The official student newspaper of St. John's School.

Holocaust Teaching

I went to The Holocaust Museum in DC. From the moment I stepped on the elevator to walking into a real dormitory used during that time, I was blue — but once I laid my eyes on a gas chamber that was used in one of the camps in Auschwitz, I could not hold back my tears.

Today, when I see Kanye’s and other antisemitic posts, I can’t help but think of the beginning of the exhibit, which displayed the rise of Hitler and all of the Nazi madness. I can’t help but think that people who spread antisemitism don’t just not understand about the Holocaust, but they don’t know. Maybe because they never paid attention during school, but I don’t think it’s that… I think it’s because they never really learned.

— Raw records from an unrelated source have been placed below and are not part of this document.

One subsystem of Bifidobacterium_34 (cgj-tang/MAMBO_MCMC_run), a genome-scale metabolic model of an organism or community that the file does not name: 7 reactions and 8 genes.
The model file names no subsystems; reactions are grouped by the subsystem or pathway that their identifiers have in BiGG, VMH, KEGG or MetaCyc.

1. ATP:nicotinamide-nucleotide adenylyltransferase, EC 2.7.7.1, 2.7.7.18
   ATP + Nicotinate ribonucleotide <-> PPi + Deamido-NAD  (cytosol_0)
   Genes: kb|g.1296.peg.764

2. Deamino-NAD+:ammonia ligase (AMP-forming), EC 6.3.1.5, 6.3.5.1
   ATP + NH3 + Deamido-NAD -> NAD + PPi + AMP  (cytosol_0)
   Genes: kb|g.1296.peg.451

3. Deamido-NAD+:L-glutamine amido-ligase (AMP-forming), EC 6.3.5.1
   H2O + ATP + L-Glutamine + Deamido-NAD -> NAD + PPi + AMP + L-Glutamate  (cytosol_0)
   Genes: kb|g.1296.peg.451

4. Nicotinamide amidohydrolase, EC 3.5.1.19, 3.5.1.4
   H2O + Nicotinamide -> NH3 + Niacin  (cytosol_0)
   Genes: kb|g.1296.peg.692

5. Nicotinate D-ribonucleotide:pyrophosphate phosphoribosyltransferase, EC 2.4.2.11
   PPi + Nicotinate ribonucleotide <-> H+ + PRPP + Niacin  (cytosol_0)
   Genes: kb|g.1296.peg.1311

6. NADPH:NAD+ oxidoreductase (B-specific), EC 1.6.1.1, 1.6.1.2, 1.6.1.3
   NAD + NADPH <-> NADH + NADP  (cytosol_0)
   Genes: ((kb|g.1296.peg.2113) or (kb|g.1296.peg.2047)) or (kb|g.1296.peg.2082)

7. ATP:NAD+ 2'-phosphotransferase, EC 2.7.1.23
   ATP + NAD <-> NADP + ADP  (cytosol_0)
   Genes: kb|g.1296.peg.476

Subsystem: Nicotinate and nicotinamide metabolism
Aminobenzoate degradation in Desulfitobacterium dehalogenans (strain ATCC 51507 / DSM 9161 / JW/IU-DC1)
Subsystem of Path2Models BMID000000142715, a genome-scale metabolic model of Desulfitobacterium dehalogenans (strain ATCC 51507 / DSM 9161 / JW/IU-DC1). It holds 1 reaction and 1 gene.
The model assigns no subsystems; reactions are grouped by the KEGG pathway of their KEGG reaction. Arrows are two-way because the pipeline did not curate directions.

1. (S)-3-Hydroxybutanoyl-CoA hydro-lyase, EC 4.2.1.-, 4.2.1.116, 4.2.1.17, 4.2.1.55
   H2O + crotonoyl-CoA(4-) <-> (S)-3-hydroxybutanoyl-CoA(4-)  (intracellular)
   Genes: Desde_2307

This is one thing that makes my family and I bothered about schools today. Schools teach kids about almost every religion and all of their backstories, but I find one to be left out, the very one I practice: Judaism. No wonder generations are scared that the Holocaust will all be forgotten – how else will people know but by simply a museum and by conversation? I don’t just think that this needs to change, I know this needs to change.

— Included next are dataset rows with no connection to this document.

One subsystem of AU3 (SystemsBioinformatics/pub-data), a genome-scale metabolic model of Lactiplantibacillus plantarum WCFS1: 5 reactions and 19 genes.

1. L-aspartate oxidase, EC 1.4.3.16, 1.4.3.2
   O2 + H2O + L-Aspartate => Hydrogen peroxide + Ammonium + Oxaloacetate  (cytosol)
   Genes: (lp_0952) or (lp_0055) or (lp_3125) or (lp_1113) or (lp_2733) or (lp_2732) or (lp_3244) or (lp_0244) or (lp_3491) or (lp_0127) or (lp_1425) or (lp_1424)

2. Aspartate transaminase, EC 2.6.1.1
   L-Aspartate + 2-Oxoglutarate <=> L-Glutamate + Oxaloacetate  (cytosol)
   Genes: (lp_2684) or (lp_1739) or (lp_1280) or (lp_0710) or (lp_0874) or (lp_0339) or (lp_2057)

3. L-Cysteate:2-oxoglutarate aminotransferase, EC 2.6.1.1
   L-Cysteate + 2-Oxoglutarate <=> 3-Sulfopyruvate + L-Glutamate  (cytosol)
   Genes: lp_1739

4. Methionine transaminase, EC 2.6.1.5, 2.6.1.57
   4-Methylthio-2-oxobutanoate + L-Glutamate <=> H+ + 2-Oxoglutarate + L-Methionine  (cytosol)
   Genes: lp_1280

5. 3-sulfino-alanine transaminase (irreversible), EC 2.6.1.1
   H+ + 3-Sulfino-L-alanine + 2-Oxoglutarate => L-Glutamate + 3-Sulfinopyruvate  (cytosol)
   Genes: lp_1739

Subsystem: map00950
  Coproporphyrin III <=> Fe-coproporphyrin III. Fe-coproporphyrin III + 2 H+ <=> Coproporphyrin III + Fe2+ (R11329, EC 4.99.1.9). Catalysed by protoporphyrin/coproporphyrin ferrochelatase: I6G47_11390.
  Oxaloacetate <=> L-Aspartate. L-Aspartate + 2-Oxoglutarate <=> Oxaloacetate + L-Glutamate (R00355, EC 2.6.1.1). Catalysed by aspartate aminotransferase: I6G47_26760.
  Pyruvate <=> L-Alanine. L-Alanine + 2-Oxoglutarate <=> Pyruvate + L-Glutamate (R00258, EC 2.6.1.2). Catalysed by alanine-synthesizing transaminase: I6G47_29920.
  N-Acetyl-L-citrulline <=> L-Citrulline. N-Acetyl-L-citrulline + H2O <=> Acetate + L-Citrulline (R09107, EC 3.5.1.16). Catalysed by acetylornithine deacetylase: argE.
  Anthraniloyl-CoA <=> 2-Methylquinolin-4-ol. Anthraniloyl-CoA + 2 Malonyl-CoA <=> 2-Methylquinolin-4-ol + 3 CO2 + 3 CoA (R12049, EC 2.3.1.-). Catalysed by acyl carrier protein: I6G47_07210, acpP (I6G47_29675).
  Indoleglycerol phosphate <=> Indole. Indoleglycerol phosphate <=> Indole + D-Glyceraldehyde 3-phosphate (R02340, EC 4.2.1.20). Catalysed by tryptophan synthase alpha chain: I6G47_29800; tryptophan synthase beta chain: trpB.
  L-2-Amino-6-oxoheptanedioate <=> meso-2,6-Diaminoheptanedioate. meso-2,6-Diaminoheptanedioate + NADP+ + H2O <=> L-2-Amino-6-oxoheptanedioate + Ammonia + NADPH + H+ (R02755, EC 1.4.1.16). Catalysed by diaminopimelate dehydrogenase: I6G47_11815.
  Acetate <=> Acetyl-CoA. ATP + Acetate + CoA <=> AMP + Diphosphate + Acetyl-CoA (R00235, EC 6.2.1.1). Catalysed by acetyl-CoA synthetase: acs (I6G47_10465).
  D-Glucose 1-phosphate <=> UDP-glucose. UTP + D-Glucose 1-phosphate <=> Diphosphate + UDP-glucose (R00289, EC 2.7.7.9). Catalysed by UTP--glucose-1-phosphate uridylyltransferase: galU (I6G47_13120).
  L-Gulonate <=> L-Gulono-1,4-lactone. L-Gulono-1,4-lactone + H2O <=> L-Gulonate (R02933, EC 3.1.1.17). Catalysed by gluconolactonase: I6G47_03005, I6G47_12805.
  5,10-Methylenetetrahydrofolate <=> 5-Methyltetrahydrofolate. 5-Methyltetrahydrofolate + NAD+ <=> 5,10-Methylenetetrahydrofolate + NADH + H+ (R07168, EC 1.5.1.54). Catalysed by methylenetetrahydrofolate reductase (NADH): metF (I6G47_26000).
  L-4-Hydroxyphenylglycine + L-Arginine + L-Serine <=> Nocardicin G. 5 ATP + 3 L-4-Hydroxyphenylglycine + L-Arginine + L-Serine + H2O <=> 5 AMP + 5 Diphosphate + Nocardicin G + L-4-Hydroxyphenylglycyl-L-arginine (R10880). Catalysed by MbtH protein: I6G47_00400.
  5-Aminopentanal <=> 5-Aminopentanoate. 5-Aminopentanal + NAD+ + H2O <=> 5-Aminopentanoate + NADH + H+ (R12215, EC 1.2.1.19). Catalysed by aminobutyraldehyde dehydrogenase: I6G47_09270.
  Thiamin monophosphate <=> Thiamine. Thiamin monophosphate + H2O <=> Thiamine + Orthophosphate (R02135, EC 3.1.3.1, 3.1.3.100). Catalysed by alkaline phosphatase: I6G47_27920, I6G47_27925; ribosome biogenesis GTPase / thiamine phosphate phosphatase: rsgA (I6G47_29195).
  2-trans,6-trans-Farnesal <=> Farnesoic acid. 2-trans,6-trans-Farnesal + NAD+ + H2O <=> Farnesoic acid + NADH + H+ (R08146, EC 1.2.1.3). Catalysed by aldehyde dehydrogenase (NAD+): I6G47_23950, I6G47_31670.
  L-Threonine <=> 2-Oxobutanoate. L-Threonine <=> 2-Oxobutanoate + Ammonia (R00996, EC 4.3.1.19). Catalysed by threonine dehydratase: I6G47_22280, ilvA (I6G47_27190); L-serine/L-threonine ammonia-lyase: I6G47_06145.
  S-Adenosyl-L-homocysteine <=> S-Ribosyl-L-homocysteine. S-Adenosyl-L-homocysteine + H2O <=> S-Ribosyl-L-homocysteine + Adenine (R00194, EC 3.2.2.9). Catalysed by adenosylhomocysteine nucleosidase: I6G47_19865.
  7,8-Dihydroneopterin 3'-triphosphate <=> 6-Pyruvoyltetrahydropterin. 7,8-Dihydroneopterin 3'-triphosphate <=> 6-Pyruvoyltetrahydropterin + Triphosphate (R04286, EC 4.2.3.12). Catalysed by 6-pyruvoyltetrahydropterin/6-carboxytetrahydropterin synthase: I6G47_15100.
  Ammonia <=> L-Glutamine. ATP + L-Glutamate + Ammonia <=> ADP + Orthophosphate + L-Glutamine (R00253, EC 6.3.1.2). Catalysed by glutamine synthetase: glnA (I6G47_31025).
  Very-long-chain acyl-CoA <=> Very-long-chain alpha-carboxyacyl-CoA. ATP + Very-long-chain acyl-CoA + HCO3- <=> ADP + Orthophosphate + Very-long-chain alpha-carboxyacyl-CoA (R13256, EC 6.4.1.-). Catalysed by acetyl-CoA/propionyl-CoA/long-chain acyl-CoA carboxylase, biotin carboxylase, biotin carboxyl carrier protein: I6G47_26975.
  (2R)-3-Sulfolactate <=> 3-Sulfopyruvate. (2R)-3-Sulfolactate + NAD+ <=> 3-Sulfopyruvate + NADH + H+ (R07136, EC 1.1.1.37). Catalysed by malate dehydrogenase: I6G47_12060.
  L-Arginine <=> L-Ornithine + Urea. L-Arginine + H2O <=> L-Ornithine + Urea (R00551, EC 3.5.3.1). Catalysed by arginase: rocF (I6G47_21260).
  Sedoheptulose 7-phosphate <=> D-glycero-beta-D-manno-Heptose 7-phosphate (R05645, EC 5.3.1.28). Catalysed by D-sedoheptulose 7-phosphate isomerase: I6G47_19295.
  D-glycero-beta-D-manno-Heptose 1,7-bisphosphate <=> D-glycero-beta-D-manno-Heptose 1-phosphate. D-glycero-beta-D-manno-Heptose 1,7-bisphosphate + H2O <=> D-glycero-beta-D-manno-Heptose 1-phosphate + Orthophosphate (R05647, EC 3.1.3.82). Catalysed by D-glycero-D-manno-heptose 1,7-bisphosphate phosphatase: I6G47_18090.
  Propanoyl-CoA <=> Propenoyl-CoA. Electron-transferring flavoprotein + Propanoyl-CoA <=> Reduced electron-transferring flavoprotein + Propenoyl-CoA (R04432, EC 1.3.8.1). Catalysed by butyryl-CoA dehydrogenase: I6G47_22415, I6G47_25675.
  3-Oxopropanoate <=> Acetyl-CoA. 3-Oxopropanoate + CoA + NAD+ <=> Acetyl-CoA + CO2 + NADH + H+ (R00705, EC 1.2.1.18, 1.2.1.27). Catalysed by malonate-semialdehyde dehydrogenase (acetylating) / methylmalonate-semialdehyde dehydrogenase: I6G47_05650, I6G47_19725.
  3-Oxopropanoate <=> Acetyl-CoA. 3-Oxopropanoate + CoA + NADP+ <=> Acetyl-CoA + CO2 + NADPH + H+ (R00706, EC 1.2.1.18). Catalysed by malonate-semialdehyde dehydrogenase (acetylating) / methylmalonate-semialdehyde dehydrogenase: I6G47_05650, I6G47_19725.
  Acetoacetate <=> (R)-3-Hydroxybutanoate. (R)-3-Hydroxybutanoate + NAD+ <=> Acetoacetate + NADH + H+ (R01361, EC 1.1.1.30). Catalysed by 3-hydroxybutyrate dehydrogenase: I6G47_09905, I6G47_14370, I6G47_16935.
  1-Dephospho-KDO2-lipid A <=> 1-PEtN-KDO2-lipid A. Phosphatidylethanolamine + 1-Dephospho-KDO2-lipid A <=> Diacylglycerol + 1-PEtN-KDO2-lipid A (R12202, EC 2.7.8.43). Catalysed by lipid A ethanolaminephosphotransferase: I6G47_15685, I6G47_18855.
  L-Serine <=> Pyruvate. L-Serine <=> Pyruvate + Ammonia (R00220, EC 4.3.1.17, 4.3.1.19). Catalysed by threonine dehydratase: I6G47_22280, ilvA; L-serine/L-threonine ammonia-lyase: I6G47_06145.
  3-Aminopropanal <=> beta-Alanine. 3-Aminopropanal + NAD+ + H2O <=> beta-Alanine + NADH + H+ (R00904, EC 1.2.1.3). Catalysed by aldehyde dehydrogenase (NAD+): I6G47_23950, I6G47_31670.
  8-Amino-7-(carboxyamino)nonanoate <=> Dethiobiotin. 8-Amino-7-(carboxyamino)nonanoate + ATP <=> Dethiobiotin + ADP + Orthophosphate (R12934, EC 6.3.3.3). Catalysed by dethiobiotin synthetase: bioD.
  CDP-4-dehydro-6-deoxy-D-glucose <=> CDP-4-dehydro-3,6-dideoxy-D-glucose. CDP-4-dehydro-3,6-dideoxy-D-glucose + NAD+ + H2O <=> CDP-4-dehydro-6-deoxy-D-glucose + NADH + H+ (R03391, EC 1.17.1.1). Catalysed by CDP-4-dehydro-6-deoxyglucose reductase, E3: I6G47_13580.
  CDP-4-dehydro-6-deoxy-D-glucose <=> CDP-4-dehydro-3,6-dideoxy-D-glucose. CDP-4-dehydro-3,6-dideoxy-D-glucose + NADP+ + H2O <=> CDP-4-dehydro-6-deoxy-D-glucose + NADPH + H+ (R03392, EC 1.17.1.1). Catalysed by CDP-4-dehydro-6-deoxyglucose reductase, E3: I6G47_13580.
  L-Histidine <=> Hercynine. L-Histidine + 3 S-Adenosyl-L-methionine + H+ <=> Hercynine + 3 S-Adenosyl-L-homocysteine (R01169, EC 2.1.1.44). Catalysed by L-histidine Nalpha-methyltransferase: egtD (I6G47_31940).
  1D-myo-Inositol 3-phosphate <=> myo-Inositol. 1D-myo-Inositol 3-phosphate + H2O <=> myo-Inositol + Orthophosphate (R01187, EC 3.1.3.25). Catalysed by myo-inositol-1(or 4)-monophosphatase: I6G47_12680.
  L-Arginine <=> Agmatine. L-Arginine <=> Agmatine + CO2 (R00566, EC 4.1.1.19). Catalysed by arginine decarboxylase: I6G47_08870.
  N4-Acetylaminobutanal <=> 4-Acetamidobutanoate. N4-Acetylaminobutanal + NAD+ + H2O <=> 4-Acetamidobutanoate + NADH + H+ (R05050, EC 1.2.1.3). Catalysed by aldehyde dehydrogenase (NAD+): I6G47_23950, I6G47_31670.
  L-Tyrosine <=> 3,4-Dihydroxy-L-phenylalanine. L-Tyrosine + Oxygen <=> 3,4-Dihydroxy-L-phenylalanine + H2O (R00731, EC 1.14.18.1). Catalysed by tyrosinase: I6G47_16590.
  (S)-Malate <=> Pyruvate + CO2. (S)-Malate + NADP+ <=> Pyruvate + CO2 + NADPH + H+ (R00216, EC 1.1.1.40). Catalysed by malate dehydrogenase (oxaloacetate-decarboxylating)(NADP+): I6G47_14000, I6G47_21595.
  UDP-alpha-D-galactose <=> UDP-glucose. UDP-glucose <=> UDP-alpha-D-galactose (R00291, EC 5.1.3.2). Catalysed by UDP-glucose 4-epimerase: galE (I6G47_28025).
  1-Acyl-sn-glycerol 3-phosphate <=> Phosphatidate. Phosphatidate + CoA <=> 1-Acyl-sn-glycerol 3-phosphate + Acyl-CoA (R02241, EC 2.3.1.51). Catalysed by 1-acyl-sn-glycerol-3-phosphate acyltransferase: I6G47_16745, I6G47_18085.
  2,5-Dioxopentanoate <=> 2-Oxoglutarate. 2,5-Dioxopentanoate + NADP+ + H2O <=> 2-Oxoglutarate + NADPH + H+ (R00264, EC 1.2.1.3). Catalysed by aldehyde dehydrogenase (NAD+): I6G47_23950, I6G47_31670.
  (S)-1-Pyrroline-5-carboxylate <=> L-Proline. L-Proline + NAD+ <=> (S)-1-Pyrroline-5-carboxylate + NADH + H+ (R01248, EC 1.5.1.2). Catalysed by pyrroline-5-carboxylate reductase: I6G47_19535.
  N6-Hydroxy-L-lysine <=> N6-Acetyl-N6-hydroxy-L-lysine. Acetyl-CoA + N6-Hydroxy-L-lysine <=> CoA + N6-Acetyl-N6-hydroxy-L-lysine (R03168, EC 2.3.1.102). Catalysed by acetyl CoA:N6-hydroxylysine acetyl transferase: I6G47_00460.
  UDP-N-acetyl-D-galactosamine <=> UDP-N-acetyl-D-galactosaminuronic acid. UDP-N-acetyl-D-galactosamine + 2 NAD+ + H2O <=> UDP-N-acetyl-D-galactosaminuronic acid + 2 NADH + 2 H+ (R06894, EC 1.1.1.-). Catalysed by UDP-N-acetyl-D-glucosamine/UDP-N-acetyl-D-galactosamine dehydrogenase: I6G47_27625.
  Prephenate <=> L-Arogenate. Oxaloacetate + L-Arogenate <=> L-Aspartate + Prephenate (R01731, EC 2.6.1.57). Catalysed by aromatic-amino-acid transaminase: I6G47_04120, I6G47_13690.
  Benzaldehyde <=> Benzoate. Benzaldehyde + NAD+ + H2O <=> Benzoate + NADH + H+ (R01419, EC 1.2.1.28). Catalysed by benzaldehyde dehydrogenase (NAD): I6G47_30565.
  Phthalate <=> cis-4,5-Dihydroxycyclohexa-1(6),2-diene-1,2-dicarboxylate. Phthalate + Oxygen + NADH + H+ <=> cis-4,5-Dihydroxycyclohexa-1(6),2-diene-1,2-dicarboxylate + NAD+ (R03630, EC 1.14.12.7). Catalysed by phthalate 4,5-dioxygenase: I6G47_32030, I6G47_32085, I6G47_32165, I6G47_32230, I6G47_33695.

When I brought my topic up to Anna Thomas, my history teacher and advisor. she told me how she learned about it. “I didn’t really learn about it in school. When I was 12 my family took a trip to Berlin and we went to the Holocaust memorial and we saw some museums. I knew it existed before then but that’s when I learned about it more deeply,” she said. This made me realize that it’s not just schools today that don’t teach about it; schools in the past did not either.

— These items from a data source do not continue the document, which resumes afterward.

# Cardiolipin Biosynthesis CL(i-12:0/18:2(9Z,11Z)/a-25:0/i-17:0)[rac] (SMP0407225)

Organism: Mus musculus
Category: Metabolite Pathway / Metabolic

## Description
Cardiolipin (CL) is an important component of the inner mitochondrial membrane where it constitutes about 20% of the total lipid composition. It is essential for the optimal function of numerous enzymes that are involved in mitochondrial energy metabolism (Wikipedia). Cardiolipin biosynthesis occurs mainly in the mitochondria, but there also exists an alternative synthesis route for CDP-diacylglycerol that takes place in the endoplasmic reticulum. This second route may supplement this pathway. All membrane-localized enzymes are coloured dark green in the image. First, dihydroxyacetone phosphate (or glycerone phosphate) from glycolysis is used by the cytosolic enzyme glycerol-3-phosphate dehydrogenase [NAD(+)] to synthesize sn-glycerol 3-phosphate. Second, the mitochondrial outer membrane enzyme glycerol-3-phosphate acyltransferase esterifies an acyl-group to the sn-1 position of sn-glycerol 3-phosphate to form 1-acyl-sn-glycerol 3-phosphate (lysophosphatidic acid or LPA). Third, the enzyme 1-acyl-sn-glycerol-3-phosphate acyltransferase converts LPA into phosphatidic acid (PA or 1,2-diacyl-sn-glycerol 3-phosphate) by esterifying an acyl-group to the sn-2 position of the glycerol backbone. PA is then transferred to the inner mitochondrial membrane to continue cardiolipin synthesis. Fourth, magnesium-dependent phosphatidate cytidylyltransferase catalyzes the conversion of PA into CDP-diacylglycerol. Fifth, CDP-diacylglycerol--glycerol-3-phosphate 3-phosphatidyltransferase synthesizes phosphatidylglycerophosphate (PGP). Sixth, phosphatidylglycerophosphatase and protein-tyrosine phosphatase dephosphorylates PGP to form phosphatidylglycerol (PG). Last, cardiolipin synthase catalyzes the synthesis of cardiolipin by transferring a phosphatidyl group from a second CDP-diacylglycerol to PG. It requires a divalent metal cation cofactor.

## References
PMID 3027100, PMID 3755721, PMID 3015943, PMID 1721057, PMID 16682971, PMID 16141072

More than 32 states don’t have legislation requiring schools to teach kids about the Holocaust and only five of the states that do have legislation passed the laws before 2017.

This means that not just students around me but many adults don’t know about the Holocaust. While I was talking with a 6th grader at St. John’s, she told me that all she really knew was that it was about antisemitism, and it doesn’t get much better. Another classmate said that all she pretty much knew was that it was run by Hitler and was really bad. I can’t blame them — they were never really told anything about it. They never learned in school and no one offered to tell them about it. I asked another student her opinion on learning about the Holocaust and she said that she thinks that it’s good to learn about everything in history, including the Holocaust.

I wanted to make sure that it wasn’t just me who thought this way, so I asked another Jewish girl in my grade. She says that although she really wants to learn about it in school she just thinks that people won’t take it seriously. If we do take a class on it, she thinks that the teachers should make sure that it is taken seriously by all students. Although some students may joke about it, it is more important that they know about it.

According to Axios, antisemitic hate crimes are trending higher this year and could pass 2021 numbers. You never know – the people around me could contribute to those numbers and we certainly don’t want them to rise. There have been more than 3,697 incidents of assault, harassment and vandalism in just the US since 1979. Those are only the big ones that we know about. There have been hundreds of other antisemitic crimes that have just not been reported.

If schools start to teach more on the Holocaust and Judaism it could prevent further antisemitism. Even though I am just a small girl at a small school, I know that I, I know that we could make a difference. Because it was said “Never again” but who will be here to stand ground in the future? Like I said, it’s not about what people around me don’t know, but what they should know. Though how would they know… If they never learned?